If I made this it would be in gray with black piping and buttons. Or maybe a nice deep maroon. But it's not my size, so I'm not making it. But you could …

The Dress A Day Review of Books (nb: very little actual dress content)


Prisoner of Trebekistan

I was going to sew today. Really, I was. I had plans, I had a pattern, I had fabric washed. I even had a new box of pins. I also had this book, and poof! Just like that, the hours slipped away. Okay, the hours *skipped* away. Punctuated by barks of laughter, the kind where you have to find someone, anyone, who will just HOLD STILL while you are reading bits out loud to them. (My six-year-old son: "Mama, can't you see I am trying to play SUPER MARIO here?") It's that kind of book.

In fact, it's another kind of book, a book that's much rarer. A *real* book. What I mean by a real book is a book that has real people in it — they don't have to be actual, living or once-living people (although this book, being non-fiction, has that kind of real people), but they do have to be people who behave in real ways. (They can't, for example, decide that the best way to deal with being locked in a house with a serial killer is to go wandering around in the dark, alone.) They can be people who do smart things for stupid reasons and stupid things for smart reasons, but they never, ever do things for the reason that, if they DON'T do them, the writer all of a sudden has no book, and has to start over from the beginning.

This book is very real, and very far from what I like to call a "book-shaped object." You've all seen book-shaped objects. They're things like celebrity "biographies" and (some, not all) puzzle books, and (often) insta-books "about" current events that had to be printed on the editor's own DeskJet to make their bookstore in-stock date. The only reason those things are "books" is that they haven't figured out a way to package that stuff in spray bottles or as melt-on-your-tongue strips yet. (Personally, I think Super Spray-On Sudoku is going to be a huge best-seller, once they work out the kinks.) This book, despite being "about" the TV show (Jeopardy, in case you didn't get it from the cover shot up there) isn't one of those. It's real all the way through. And it isn't really "about" being on Jeopardy: it's about finding the meaningful in the everyday, and allowing yourself to be happy.

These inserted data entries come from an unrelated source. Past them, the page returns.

# Naphthalene degradation - Lactiplantibacillus plantarum subsp. plantarum P-8
KEGG pathway lpr00626
Organism: Lactiplantibacillus plantarum subsp. plantarum P-8 (Prokaryotes > Bacteria > Bacilli > Lactiplantibacillus)
Class: Metabolism > Xenobiotics biodegradation and metabolism

Reactions:
  1-Hydroxymethylnaphthalene => 1-Naphthaldehyde. 1-Hydroxymethylnaphthalene + NAD+ <=> 1-Naphthaldehyde + NADH + H+ (R06917, EC 1.1.1.1). Catalysed by acetaldehyde dehydrogenase / alcohol dehydrogenase: LBP_cg0288, LBP_cg2927.
  (2-Naphthyl)methanol => 2-Naphthaldehyde. (2-Naphthyl)methanol + NAD+ <=> 2-Naphthaldehyde + NADH + H+ (R06927, EC 1.1.1.1). Catalysed by acetaldehyde dehydrogenase / alcohol dehydrogenase: LBP_cg0288, LBP_cg2927.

And I loved it. I loved it in that "I'm gonna talk about this book for months" kind of way (other holders of this award include Moving Violations, Municipal Bondage and Bound to Please, all available at finer bookstores near you). The combination of word-based hilarity (Bob Harris is a recovering comedian and tv screenwriter), random factoids (hey, I'm an ex-College Bowler), and deep human feeling (the entire book) is outstanding. It's like one of those fusion flavors (like chili pepper and chocolate) that shouldn't work, but does. If someone had told me that today, instead of sewing, I'd be reading an incredibly moving, deeply personal, highly inspiring book on winning (and, sometimes losing spectacularly) on Jeopardy, I would have answered "What is 'you're pulling my leg (try the other one, it's got bells on)'." And Alex Trebek would have said "Ooooh. I'm sorry, Erin. The correct answer is "What is 'lead me to it!'""

So, to sum up: this is a book about family, winning, losing, acceptance, happiness, singing, Cleveland, small easily-frightened mammals, Camaros, autoimmune diseases, and Jabberwocky, and how all those things fit together, and how unsurprising it is that they all fit together. And it is totally worth not sewing for.

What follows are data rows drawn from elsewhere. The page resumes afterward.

[Lipoic acid biosynthesis, plants and bacteria, octanoyl-ACP => dihydrolipoyl-E2/H (module M00881, complete in this genome)]
(1) Octanoyl-[acp] => [Lipoyl-carrier protein E2]-N6-octanoyl-L-lysine. Octanoyl-[acp] + Lipoyl-carrier protein E2 <=> [Lipoyl-carrier protein E2]-N6-octanoyl-L-lysine + Acyl-carrier protein (R12427, EC 2.3.1.181). Catalysed by lipoyl(octanoyl) transferase: lipB (JCM7685_2082).
(2) [Lipoyl-carrier protein E2]-N6-octanoyl-L-lysine => Enzyme N6-(dihydrolipoyl)lysine. [Lipoyl-carrier protein E2]-N6-octanoyl-L-lysine + [Fe-S] cluster scaffold protein carrying a [4Fe-4S]2+ cluster + 2 S-Adenosyl-L-methionine + 2 Reduced [2Fe-2S] ferredoxin + 8 H+ <=> Enzyme N6-(dihydrolipoyl)lysine + [Fe-S] cluster scaffold protein + 2 Hydrogen sulfide + 4 Fe2+ + 2 L-Methionine + 2 5'-Deoxyadenosine + 2 Oxidized [2Fe-2S] ferredoxin (R12423, EC 2.8.1.8). Catalysed by lipoyl synthase: lipA (JCM7685_1310).
(3) From the substrate of step 1: Octanoyl-[acp] => [Glycine cleavage system H]-N6-octanoyl-L-lysine. Octanoyl-[acp] + Glycine cleavage system H <=> [Glycine cleavage system H]-N6-octanoyl-L-lysine + Acyl-carrier protein (R12428, EC 2.3.1.181). Catalysed by lipoyl(octanoyl) transferase: lipB.
(4) [Glycine cleavage system H]-N6-octanoyl-L-lysine => Dihydrolipoylprotein. [Glycine cleavage system H]-N6-octanoyl-L-lysine + [Fe-S] cluster scaffold protein carrying a [4Fe-4S]2+ cluster + 2 S-Adenosyl-L-methionine + 2 Reduced [2Fe-2S] ferredoxin + 8 H+ <=> Dihydrolipoylprotein + [Fe-S] cluster scaffold protein + 2 Hydrogen sulfide + 4 Fe2+ + 2 L-Methionine + 2 5'-Deoxyadenosine + 2 Oxidized [2Fe-2S] ferredoxin (R12424, EC 2.8.1.8). Catalysed by lipoyl synthase: lipA.

[Glutathione biosynthesis, glutamate => glutathione (module M00118, complete in this genome)]
(1) L-Glutamate => gamma-L-Glutamyl-L-cysteine. ATP + L-Glutamate + L-Cysteine <=> ADP + Orthophosphate + gamma-L-Glutamyl-L-cysteine (R00894, EC 6.3.2.2). Catalysed by glutamate---cysteine ligase: JCM7685_1077.
(2) gamma-L-Glutamyl-L-cysteine => Glutathione. ATP + gamma-L-Glutamyl-L-cysteine + Glycine <=> ADP + Orthophosphate + Glutathione (R00497, EC 6.3.2.3). Catalysed by glutathione synthase: JCM7685_1712.

[Heme biosynthesis, plants and bacteria, glutamate => heme (module M00121, partly present)]
(1) L-Glutamate => L-Glutamyl-tRNA(Glu). tRNA(Glu) + L-Glutamate + ATP <=> L-Glutamyl-tRNA(Glu) + Diphosphate + AMP (R05578, EC 6.1.1.17). Catalysed by glutamyl-tRNA synthetase: gltX1 (JCM7685_1509), gltX3 (JCM7685_2303).
(2) L-Glutamyl-tRNA(Glu) => (S)-4-Amino-5-oxopentanoate. Reaction R04109. No gene of this genome is placed on this step.
(3) (S)-4-Amino-5-oxopentanoate => 5-Aminolevulinate. Reaction R02272. No gene of this genome is placed on this step.
(4) 5-Aminolevulinate => Porphobilinogen. 2 5-Aminolevulinate <=> Porphobilinogen + 2 H2O (R00036, EC 4.2.1.24). Catalysed by porphobilinogen synthase: hemB (JCM7685_1924).
(5) Porphobilinogen => Hydroxymethylbilane. 4 Porphobilinogen + H2O <=> Hydroxymethylbilane + 4 Ammonia (R00084, EC 2.5.1.61). Catalysed by hydroxymethylbilane synthase: hemC (JCM7685_2180).
(6) Hydroxymethylbilane => Uroporphyrinogen III. Hydroxymethylbilane <=> Uroporphyrinogen III + H2O (R03165, EC 4.2.1.75). Catalysed by uroporphyrinogen-III synthase: JCM7685_0816.
(7) Uroporphyrinogen III => Coproporphyrinogen III. Uroporphyrinogen III <=> Coproporphyrinogen III + 4 CO2 (R03197, EC 4.1.1.37). Catalysed by uroporphyrinogen decarboxylase: hemE (JCM7685_2181).
(8) Coproporphyrinogen III => Protoporphyrinogen IX. Coproporphyrinogen III + Oxygen <=> Protoporphyrinogen IX + 2 CO2 + 2 H2O (R03220, EC 1.3.3.3). Catalysed by coproporphyrinogen III oxidase: hemF (JCM7685_2018). Alternatively: Coproporphyrinogen III + 2 S-Adenosyl-L-methionine <=> Protoporphyrinogen IX + 2 CO2 + 2 L-Methionine + 2 5'-Deoxyadenosine (R06895, EC 1.3.98.3). Catalysed by oxygen-independent coproporphyrinogen III oxidase: JCM7685_2034.
(9) Protoporphyrinogen IX => Protoporphyrin. Protoporphyrinogen IX + 3 Acceptor <=> Protoporphyrin + 3 Reduced acceptor (R12605, EC 1.3.99.-). Catalysed by protoporphyrinogen IX oxidase: JCM7685_0215.
(10) Protoporphyrin => Heme. Protoporphyrin + Fe2+ <=> Heme + 2 H+ (R00310, EC 4.98.1.1). Catalysed by protoporphyrin/coproporphyrin ferrochelatase: hemH (JCM7685_0327).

[And to drive home the "everything's connected" theme today, there's a Jane in this book. And that Jane is this Jane, who I once was able to sweet-talk into writing an introduction to this book and who linked here the other day, to my extreme gratification and surprise. And Jane, I have to say, is one of the top-ten funnest people alive, and quite possibly one of the funnest of all time. If (for some reason) you had to have all your skin slowly buffed off with industrial-grade low-grit sandpaper, but you were talking with Jane at the time, you would still regard it as one of the best days of your life. Which makes it no big surprise that someone Jane likes would write a book as good as this.]